4) If the speed of the algorithm is (3) is too slow, iteratively attempt to optimize the algorithm, likely by trying to push as much math as possible into using integer math instead of floating point math. Not sure how easy it will be to do this with EPnP, but probably worth a shot.

5) Build support for on-device calibration of a world reference frame. I'm expecting this to have a user experience something like:

1) Place the tracked device where the origin should be & press a button. 2) Place the tracked device at least a meter away in the +Y direction & press a button. 3) Place the tracked device in the +X direction by about a meter & press a button.

At this point, the tracked object should be able to have a well defined world coordinate system, and it should know how that coordinate system maps to the Lighthouse's coordinate system. The Arduino should be able to consistently spit out the tracked object's location in the world coordinate system now.

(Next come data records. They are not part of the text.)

Up-regulated or higher (1414):
MIF4GD, DDOST, DGAT1, MRPL33, AGL, SCO1, RAD23B, GPT2, CLCN7, SUCLG1, CEPT1, NSFL1C, C11orf71, KIF7, UBXN8, COX20, CDADC1, MRPS18A, FAM47E-STBD1, EIF2B3, BTG3, SLC25A4, TCAIM, PEX19, MCEE,
RMDN1, COQ6, DDX24, USP33, EPB41, MTFP1, CST2, DUS1L, PHF21A, MRAS, PTPRD, CYRIB, PDE4D, ANKRD53, ENPP2, LDHA, LTN1, ANXA6, COL14A1, ANO10, SNX11, YIPF6, AKAP5, HHIPL1, HTR2A,
ARB2A, NABP1, DOC2A, ZNF827, ANKRD9, ACTR6, WFS1, COX6B1, SIM1, IFT122, SIK3, RPL36A, H2AZ2, SERINC2, AKAP1, PSMA4, TMC6, COMTD1, CIMAP1B, TMEM53, CENATAC, WDR13, KIAA0408, PENK, DDX6,
RAB30, THRA, KLHDC2, RBPMS, GPR107, ATP6V1A, MTRES1, TIMM21, SLC25A18, GTF3C3, IGFBP4, NDUFB11, ARL6IP4, ANGPTL5, PTAR1, TIMM13, PRKACB, CIB1, MDH1, NDUFA10, CARM1, DGAT2, STS, ANKRD17, FAM222B,
BCL2L11, SRPRB, EIF2AK1, HADHB, NDUFS4, KATNAL2, KCNQ3, PMM1, TLE1, DLK1, DBT, PDE1A, DYNC2I1, LIPE, ATP6V1D, NXPH3, COQ7, CISD1, LAMP1, DENND4A, NT5C3B, ATP6V0E1, MICU1, TMED1, MAVS,
METTL3, HTRA3, AQP7B, SMYD4, CPB1, ACO2, TMEM170B, HADHA, HLTF, RCBTB2, SFXN4, ISCU, FERRY3, SNAP47, ATP5F1C, ACSL5, TBC1D1, RIMKLB, ERLIN2, FDX2, TMEM140, MRPS17, ARHGAP31, TM9SF3, F11R,
SH3KBP1, FAM43A, SCARA5, RFX5, SLC16A14, TPCN2, SNX21, MPG, AKAP9, PRPF40B, AP3S2, ZNF747, COX15, ARHGEF40, RPS19, SFXN1, SLC19A1, ADSS1, ASPA, SLC16A1, NMNAT1, EXTL2, BZW2, OGFOD2, ING4,
SIRT5, RBM6, NLRP2B, ACADSB, SDHAF4, GHITM, FN3K, TMEM141, RWDD4, PPP1R12B, PCTP, RFTN2, NEFL, ERCC4, DNAJC18, ABCD2, MACROH2A2, MCCC1, XPNPEP1, RCAN2, SOX12, PKIA, CHCHD3, DNAJC16, ALDH9A1,
GADD45A, GLMN, TMEM35A, NDUFAF3, RNF19A, LURAP1L, PRDX5, LRRC4, ACOXL, DMRTA1, CADPS2, TOR1B, AK2, LSM3, SEMA3B, CLPX, TEAD1, DYNLL1, SPOUT1, NECAB3, TIGD2, LARP4, PISD, PNISR, MAP3K13,
SMARCE1, ATP5F1E, MFN2, CABP7, SIK2, SEMA3G, SORD, GOLGA1, FGD3, VASH2, COL4A2, ARR3, JTB, TENT5A, ANAPC10, MTERF2, NDUFB3, ENOSF1, AFG3L2, NODAL, GALT, MIURF, ZNF326, FAM13A, RPL7,
NIPSNAP1, RSPH9, FOXO1, NOL3, TIPARP, MCCC2, IDH3A, ARHGEF35, ZNF117, TMEM135, MLH3, USP19, NPY1R, SSBP3, IGF1, CAV1, TMEM200B, GTPBP8, AOX1, HDHD2, MRPL35, RPL39, NDUFA6, SYTL2, ATG4C,
WDR41, PLIN4, MATCAP1, UQCRC1, RPS26, VCF1, NUDT22, ETFB, PPM1B, AGBL5, TATDN3, VEGFD, SLC35H1, LYRM2, CDO1, HDX, SLC19A3, STEAP1, TEX261, B4GALT1, URM1, SLC25A11, GM2A, FZD5, MRO,
UBE2H, USP35, DNAJC27, ZNF423, FAXDC2, SLC25A46, SYNGR2, KLB, KCTD12, MDH2, ZC4H2, UFC1, TP53RK, ELOC, URB1, SOX5, DIPK1A, ISOC1, TMEM245, TLE5, VCP, TMED10, GMCL1, COX7C, TMUB2,
ATP5F1A, ZNF460, FOXH1, TUBGCP2, SRRD, NDUFA12, TMEM150C, MRS2, DUSP22, NCAM2, PTGFR, SESTD1, PRMT7, ADAMTS5, UQCR10, ZDHHC24, AGPAT4, ARSG, NADK2, PDK2, VMA12, HMGCL, PTGES, PITHD1, MRPS27,
FAF2, RDH5, MASP1, ITSN1, SPOCK2, PCMTD1, CYP39A1, RAB20, ZNF260, IMMP2L, MAN2A1, PHYH, MTREX, STX7, PTEN, NDUFAF4, KBTBD7, ZNF462, NFATC4, CGREF1, ANO6, ARFGEF3, TMEM254, TXLNG, CSNK2A2,
TOX4, TRAPPC2L, GNPDA1, MICOS10, TRIM2, NMRAL1, PEPD, MRPS33, NDUFC2, PIK3R1, RNF138, UBE2W, TOMM5, CINP, C9orf153, ZYG11B, ZNF280B, PDE10A, BCL2L13, CD248, FLYWCH2, DPAGT1, CPLX1, TLCD2, PPP3CA,
DSG2, CES2, MRPS11, LARGE1, NTNG2, SEMA5A, COA5, SYNJ1, ORMDL2, SMIM30, PSMD14, KRT16, TCEAL9, SERTM1, CACNA1G, PLAAT5, ISCA2, RETREG1, PPIC, MECR, CKMT1A, TKFC, CIRBP, SIL1, DHFR2,
PDHA1, MRPL51, MRPL13, DPH5, PDE4B, ACBD5, GSTM4, PHKG2, CDK5, SEC62, UQCRB, BOLA3, MED29, FLVCR2, LMBRD2, JAG1, ATG3, CMC1, ITPK1, SYNRG, SMG9, SEPTIN6, NDUFS1, SRBD1, ZBTB4,
NUP133, SSR1, CYREN, SLC16A7, DDIT4, RHCG, ZEB2, COX16, TMEM183A, SLC7A6, MMP19, ARMC1, AGFG2, GLP2R, KRT10, RNASEH2C, BLTP3A, MMUT, TIMM50, TCEAL8, AKNA, LLGL1, FRA10AC1, KRTAP11-1, MRPS7,
ANP32A, MESD, EGFLAM, TSHZ1, OAZ1, PBX1, FZD4, CRABP2, UQCC3, AXIN2, PARL, TIMM10, USP48, GLIPR2, RORB, QPCT, IL1B, TARS3, MON1A, SLC47A1, RDH12, ELAC2, FAM107A, RIMOC1, ACADVL,
PPTC7, SURF4, TIMM8B, RHBDD1, DCTN6, CALCRL, C8orf82, ISCA1, GCDH, ERGIC3, GADD45GIP1, FSTL1, ALDH2, ZNF768, AIFM2, MYRFL, MAGEF1, TBX15, FAM184A, CA5B, RPS20, ARMCX3, SESN2, STARD3, PIP4K2C,
NAV1, AIG1, ARSD, POMT2, ADAMTS6, MAPDA, LYPD3, ING1, ECI2, BAG1, TEF, PMPCB, SLC26A1, SLC7A8, LYRM7, SLPI, EFNA5, IL1RN, PRR5L, PLXNB3, DHRS3, BECN1, MEF2C, SMIM14, ACO1,
EIF3K, LTAP1, EMILIN3, UQCRH, CAAP1, TMEM134, CANX, TCEANC2, RCCD1, DIXDC1, C1orf50, MRPS5, DNAJC25, CEP126, SSB, KLHL23, ECHDC2, SCAMP2, ZNF580, BPNT2, RABEPK, MRPL17, UBR3, JMJD7-PLA2G4B, SLC7A4,
ADD3, DNAJC30, ACOX1, PIGM, TYSND1, PAPPA2, ZMYM2, HSDL2, BRICD5, NCALD, ANAPC11, PLAAT3, SPACA6, IPO9, COL4A1, TMBIM4, PDP2, PBLD, SIKE1, STEAP2, LIN52, ATP5MJ, PGBD1, PDE3B, ANO8,
NLE1, GSPT2, GPT, OSBPL10, RPL32, CEND1, CKMT2, XRCC4, OSBPL11, TRUB1, SH3BP5, CIAPIN1, RBBP7, MTIF3, TMEM100, NEIL1, PPP2R1B, SLC25A13, CCDC127, STOML1, NDUFV3, NDNF, RRN3, CAVIN2, ACAA2,
NDFIP2, MTURN, LMO3, MTARC2, EHHADH, CNTNAP4, TRAPPC5, ACAD8, MRRF, RPRD2, FGFBP3, KANK1, ETFDH, GRK3, C1RL, MINDY1, SOX4, PARVB, KIF21A, GSTZ1, DDAH2, GTF3C1, ARG2, ADAMTS15, PTPMT1,
BCHE, COX4I1, NCDN, SKIDA1, TSNARE1, GPATCH11, RPLP1, DHDDS, TMT1B, TXNDC17, SNF8, SPTBN1, CREBZF, GGACT, ZSCAN5A, SH3D19, ALG9, HMGN3, HTATSF1, WIPI1, EGFL8, CHCHD4, MMP1, BAZ2B, PARK7,
TMEM64, CDK15, TACO1, PAQR8, ARHGEF37, CHN1, TOP2A, MRPL34, VSIR, PPP1R1A, ARV1, SOBP, HMBS, APEH, PCDHA4, PRKCSH, DNAJC1, RHOBTB3, MRPS31, IMMT, VSTM4, PHLDB2, CD46, TTC3, ZNF516,
IREB2, PFKM, MPHOSPH6, ARL4A, DEMA1, WDR5B, MLLT3, GABARAPL1, SETD5, PHTF2, TRIM5, FABP4, GOLGA8N, TBCEL, LAMP2, PTGER3, CHIA, EFNB2, NOVA1, NEK1, HIGD1A, ITGB3BP, IL18BP, BSCL2, PRCP,
MTERF4, AFG1L, ACACB, CD55, APRT, CRTAC1, CD36, ATP5F1B, SKIC3, PCDH9, ATP6AP2, SYNPO, SEC23B, HOXA10, DMAC1, RPS28, GPD1L, HSD11B1, ATP5MF, REV3L, ACADM, TMCC1, MCTS1, TMX3, TBX18,
RPL18A, MTRF1, PXMP4, SIAH1, HMGCS1, OASL, PBXIP1, OGDH, CAV2, MRPL30, DNASE1L3, DELE1, NDUFB4, MRPS30, FBXL5, ACSF2, TXNRD3, GGN, ACOT13, PEX11A, FGF10, RWDD2B, MEGF9, RTN4, MRPL16,
COQ5, NADSYN1, SERTAD3, QDPR, FABP3, NFIA, ALAS1, FNDC4, MTUS1, GPR22, ZCRB1, TRUB2, AK1, PTP4A2, ZNF589, ENGASE, NDUFA5, GMPPB, PTP4A3, HPD, MSX1, PLPP1, SPOP, SEC23A, HECTD1,
RMDN2, LRBA, AQP7, TC2N, PPP1R1B, BTG1, FIGN, TMEM167A, NDUFB9, ADGRA3, OMA1, ANGPT1, RBX1, GLRX2, BSDC1, PREPL, ASAP3, GRPEL1, MTHFD1, SKIC8, QNG1, NDUFV2, CDH19, ZNF83, ALPK1,
TGIF2, COMMD9, NR3C1, C2orf76, TMED5, NDN, C1QBP, AKT1S1, ZNF517, PAPPA, SORBS1, L2HGDH, PMCH, ANGPTL1, IFFO1, MRPS25, TRIM69, NRG2, TSKU, HMGN5, NSD1, RORA, HSP90B1, TXN2, PTCD3,
PDIA3, CHL1, NTS, C1orf54, PARP2, DDRGK1, DNAI3, PDK4, AP2M1, UGGT1, KCTD7, HSD17B4, SLC22A3, LDHB, PXT1, NDUFA9, MTCH2, NDUFA13, FYN, IBTK, CZIB, VDAC2, SRPX2, IRF4, GK,
MICU2, ECI1, PTPN11, MBD5, MTRF1L, RTN4IP1, FITM2, SLC41A1, SMUG1, PRPSAP1, SRP68, RBM34, SUOX, COX5A, MARCHF6, PRKAR2B, PNPLA2, IL3RA, PCK1, GFER, CDC7, EI24, NME1, MOXD1, NNT,
ZNF480, SUSD6, LRTOMT, OARD1, NTHL1, ZBTB20, ST3GAL5, SH3PXD2A, SERF2, HEPH, ACE2, TUBB2B, GPR108, KARS1, MAGED4, PANK1, APOL6, COG4, AHDC1, POP5, OTOF, IDH1, SCGN, APTX, ATAD1,
NDRG1, CBARP, TBC1D2B, KIAA0040, FSTL3, GOLT1A, FAM162A, PGA3, CCDC40, APCDD1, VPS13D, ZNF44, SPRYD7, PYGB, MRPS34, UQCRFS1, CDK16, YPEL4, PDGFRL, SLC44A1, MRPL39, XYLT1, TARS2, PEBP1, UPF3B,
SPON1, DERL1, LGALS12, RABGAP1, CSAD, PIGV, CBX1, UQCRQ, CNTD1, MRPL15, ERGIC1, VCF2, NINL, CETN3, SUCNR1, LRPAP1, PRR29, RNPC3, EBF1, SOD1, MOGAT1, PLAA, HARBI1, OSBPL1A, NCOA4,
PRELID3B, COA3, TIMMDC1, CLYBL, SPPL2B, GNS, VKORC1L1, SCN4A, FKBP3, NDUFA2, APIP, RPUSD3, SHC1, ENOX2, CCR7, NAXD, BRSK2, THAP3, ACCS, APOBEC3C, NCAPD2, CDON, ERV3-1, HADH, PDIA4,
RASSF4, FAM110B, LMAN1, AKT2, TMEM161A, HYI, NECTIN3, SPSB3, MYZAP, ARHGAP11B, GATB, ALDH3A2, TOB1, AURKA, CCND2, LAMA4, NDUFA3, UQCR11, CYB5D2, EEF2KMT, SNRPN, PTPN4, SPRYD4, NPPC, CLMP,
TNS1, PARP1, MTARC1, NR1I3, KLHL27, NUMA1, ATG4A, HSPBP1, SGK3, SLC5A10, SLTM, DOCK11, CCDC14, TP53BP1, EMC7, PPP1R3G, CHMP1B, KCTD11, TMCO4, MBNL2, CHD7, TLCD4, PHLDB3, BTN3A1, CHST1,
HSPB6, HEXIM1, THEMIS2, AIFM1, BET1L, PLA2G12A, PCSK1, ALKBH7, H4C15, RHOT1, PGRMC1, PPM1L, TGFBR3, CDC6, TERF2IP, PLEKHA5, ZBED3, BCORL1, C4orf33, MRPS9, POMP, STIMATE, RPP40, NDUFAF5, PARP3,
MRPS21, CFH, TPI1, SYNJ2BP, CABYR, MPPE1, C19orf12, RAB24, ATP5PD, EMC2, RIPOR3, SLC12A4, CFLAR, RAB5IF, GIPR, SFRP1, GABARAP, TMEM9, UBE2V2, ABCC9, IVNS1ABP, AVPR1A, DIP2C, ACSL1, TTBK2,
ADAM12, ANAPC7, GBP2, HDDC3, ZCCHC17, BCKDHB, GJA1, DZIP3, SEMA3A, RADIL, TRAM2, PSME3IP1, COQ2, GATD3, PRXL2A, SULF2, CMBL, CMIP, HDDC2, LDHD, CCDC25, VPS26B, NPRL2, RNF20, POLD4,
COX5B, USP47, HSPD1, CREB5, JPT1, BOLA2-SMG1P6, ATP2C1, TBC1D16, AK3, KLF8, IFTAP, YWHAG, HNRNPL, JAGN1, SLC22A23, PDHX, ATP5MC3, LETM1, SMIM7, EPM2AIP1, NDUFAF7, KYAT3, PALMD, FAH, PTPRN,
GALNT2, RPUSD4, LMBR1, HCFC2, ZHX1, GYG2, ZNF428, SOX6, ATXN7L1, INTS12, ARHGAP42, TMEM127, SLC6A8, NEFH, AARS1, ING3, ACVR1C, GUF1, MEIS1, PPCS, DDTL, PCYT1A, FAF1, KLHL20, CRISPLD2,
RBP4, FUNDC1, FAM219A, SHPRH, IGFBP5, HOXA5, AMIGO2, UBAC1, ELOF1, PSMA2, CHD3, ACER3, GPR137, ZBTB47, PRKAG2, RHOU, PIGK, RPS24, MRPS16, ZRANB2, DHRS9, RWDD3, ABHD15, ENY2, TCAF1,
ITIH5, PAIP2B, PDSS2, MED12, RAB7B, SORT1, REEP5, HNRNPA2B1, SMARCC2, PEX3, NAXE, TECPR2, MTMR3, IGFLR1, CLVS2, TSPAN14, CA2, RBPMS2, LARS2, DYNC2LI1, PNPLA4, HSPA1B, TMEM223, PSMA7, FBN1,
SSBP2, CYB5R4, KIF13A, ECHS1, GEMIN8, OXA1L, TBC1D9, CD2BP2, ACTR10, STK24, NEK9, CSGALNACT1, TUFM, CCDC50, UFL1, H2AC6, TSPAN6, KCNK3, H6PD, PTGFRN, ABCB7, PEX6, PON2, KANSL1, ITGA7,
ABHD5, ARIH2, ARLN, HNRNPC, MTIF2, SEC61A1, SUCLG2, SGCD, E2F1, FABP5, CASP7, DBNL, AADAC, USP30, CYCS, ADIRF, SCRN3, CLMN, DIO2, QRSL1, TLCD5, EIF3E, TAPT1, NT5DC1, KBTBD4,
ANAPC16, SLC2A11, RNF144A, MTG1, RER1, IFT74, KCNIP2, MIDEAS, HIBCH, ZNF771, TAF11, TNPO3, TFDP2, FASTKD1, TUBA4A, LNPEP, GTF2A2, SDHD, SHPK, FUNDC2, FZD2, CCAR1, CDK4, PLXNA4, PEX16,
LPL, CYP4V2, COQ9, MLYCD, HAS2, OXNAD1, NFIB, ZNHIT1, SOAT1, SLC38A1, ZDHHC20, FKBP7, UQCC6, GPD1, GFM1, TMEM94, ACOT8, SYNJ2BP-COX16, MMAA, PABPC5, SASH1, HBS1L, SRP14, TMLHE, ASAH1,
ETFRF1, PROC, CHMP4B, NR1D2, TRAFD1, INTS10, BAG5, TUBB2A, A1BG, VIT, TMEM126A, RDH11, STAU2, APEX2, KYNU, HOMEZ, RPL13A, SHOX2, ZNF43, SRSF5, CHAMP1, ATPSCKMT, CDC40, METTL14, KCNE4,
SORBS2, NDUFS2, WNT5A, MAPKAPK2, UVRAG, AP5S1, ZNF503, DNAJC10, SNX19, MSRB2, VCAN, CDH12, CDKN2C, HCCS, NSA2, ATPAF1, EIF4EBP2, MRPL1, RBMXL1, C2CD2, PDLIM1, SUCLA2, NID1, PGM1, ARFRP1,
QARS1, ZNF385C, KLHL8, ACOX3, BBC3, ORM2, SURF1, SEPTIN11, FOXN3, MFSD1, ABCA8, KRT7, ADIPOQ, ENPP4, SIRT3, DAZAP1, APEX1, ELOB, TNMD, PDHB, ANKZF1, MTR, HSDL1, DHRSX, MTA3,
B2M, APBB1IP, TMEM33, SLC22A5, PPARGC1A, SLC49A3, SATB1, SNRNP25, SCYL2, ABCG2, NPEPL1, TIMM17A, CCDC69, HCAR2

And here's the part I really like: 6) It should spit out location data in standard NMEA sentences. That's the standard way that just about all GPS receivers report location information. Why does that matter? It means you could hook this up to any device that expects to use a GPS receiver, but instead it's using lighthouse tracking instead. For example, you could hook it up to a small drone using an off-the-shelf UAV board, and program flight paths using off-the-shelf software, without any modifications.